The full data must be written out exactly, with every line included.

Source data
-=-=-=-=-
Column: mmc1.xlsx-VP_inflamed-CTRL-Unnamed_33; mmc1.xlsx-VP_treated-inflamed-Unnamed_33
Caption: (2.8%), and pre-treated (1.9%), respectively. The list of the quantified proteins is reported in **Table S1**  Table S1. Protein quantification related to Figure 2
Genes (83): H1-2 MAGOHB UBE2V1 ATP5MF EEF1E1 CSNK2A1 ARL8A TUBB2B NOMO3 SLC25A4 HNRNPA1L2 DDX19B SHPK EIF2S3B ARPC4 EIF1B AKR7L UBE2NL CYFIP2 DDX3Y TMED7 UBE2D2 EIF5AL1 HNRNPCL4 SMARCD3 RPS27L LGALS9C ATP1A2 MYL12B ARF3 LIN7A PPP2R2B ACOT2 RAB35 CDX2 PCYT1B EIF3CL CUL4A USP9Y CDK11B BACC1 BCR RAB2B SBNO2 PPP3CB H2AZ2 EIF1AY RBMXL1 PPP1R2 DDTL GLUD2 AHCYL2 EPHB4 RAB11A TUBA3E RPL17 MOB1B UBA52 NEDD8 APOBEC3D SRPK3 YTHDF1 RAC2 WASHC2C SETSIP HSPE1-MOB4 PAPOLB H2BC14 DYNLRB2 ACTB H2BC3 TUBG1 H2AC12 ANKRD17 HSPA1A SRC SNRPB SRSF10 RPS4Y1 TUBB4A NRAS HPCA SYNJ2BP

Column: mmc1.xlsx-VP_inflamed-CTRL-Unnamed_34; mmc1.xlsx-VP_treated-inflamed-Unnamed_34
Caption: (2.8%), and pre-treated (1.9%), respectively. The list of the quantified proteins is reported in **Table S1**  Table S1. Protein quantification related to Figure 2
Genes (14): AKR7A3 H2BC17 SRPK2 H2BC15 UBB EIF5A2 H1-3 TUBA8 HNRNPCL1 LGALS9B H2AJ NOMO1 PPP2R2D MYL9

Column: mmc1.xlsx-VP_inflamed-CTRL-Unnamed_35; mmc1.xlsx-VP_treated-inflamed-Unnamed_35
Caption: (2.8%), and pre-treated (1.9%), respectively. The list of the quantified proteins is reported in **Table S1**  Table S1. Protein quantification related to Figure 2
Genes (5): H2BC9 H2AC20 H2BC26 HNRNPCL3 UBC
-=-=-=-=-
**ANSWER:**
Column: mmc1.xlsx-VP_inflamed-CTRL-Unnamed_33; mmc1.xlsx-VP_treated-inflamed-Unnamed_33
Caption: (2.8%), and pre-treated (1.9%), respectively. The list of the quantified proteins is reported in **Table S1**  Table S1. Protein quantification related to Figure 2
Genes (83): H1-2 MAGOHB UBE2V1 ATP5MF EEF1E1 CSNK2A1 ARL8A TUBB2B NOMO3 SLC25A4 HNRNPA1L2 DDX19B SHPK EIF2S3B ARPC4 EIF1B AKR7L UBE2NL CYFIP2 DDX3Y TMED7 UBE2D2 EIF5AL1 HNRNPCL4 SMARCD3 RPS27L LGALS9C ATP1A2 MYL12B ARF3 LIN7A PPP2R2B ACOT2 RAB35 CDX2 PCYT1B EIF3CL CUL4A USP9Y CDK11B BACC1 BCR RAB2B SBNO2 PPP3CB H2AZ2 EIF1AY RBMXL1 PPP1R2 DDTL GLUD2 AHCYL2 EPHB4 RAB11A TUBA3E RPL17 MOB1B UBA52 NEDD8 APOBEC3D SRPK3 YTHDF1 RAC2 WASHC2C SETSIP HSPE1-MOB4 PAPOLB H2BC14 DYNLRB2 ACTB H2BC3 TUBG1 H2AC12 ANKRD17 HSPA1A SRC SNRPB SRSF10 RPS4Y1 TUBB4A NRAS HPCA SYNJ2BP

Column: mmc1.xlsx-VP_inflamed-CTRL-Unnamed_34; mmc1.xlsx-VP_treated-inflamed-Unnamed_34
Caption: (2.8%), and pre-treated (1.9%), respectively. The list of the quantified proteins is reported in **Table S1**  Table S1. Protein quantification related to Figure 2
Genes (14): AKR7A3 H2BC17 SRPK2 H2BC15 UBB EIF5A2 H1-3 TUBA8 HNRNPCL1 LGALS9B H2AJ NOMO1 PPP2R2D MYL9

Column: mmc1.xlsx-VP_inflamed-CTRL-Unnamed_35; mmc1.xlsx-VP_treated-inflamed-Unnamed_35
Caption: (2.8%), and pre-treated (1.9%), respectively. The list of the quantified proteins is reported in **Table S1**  Table S1. Protein quantification related to Figure 2
Genes (5): H2BC9 H2AC20 H2BC26 HNRNPCL3 UBC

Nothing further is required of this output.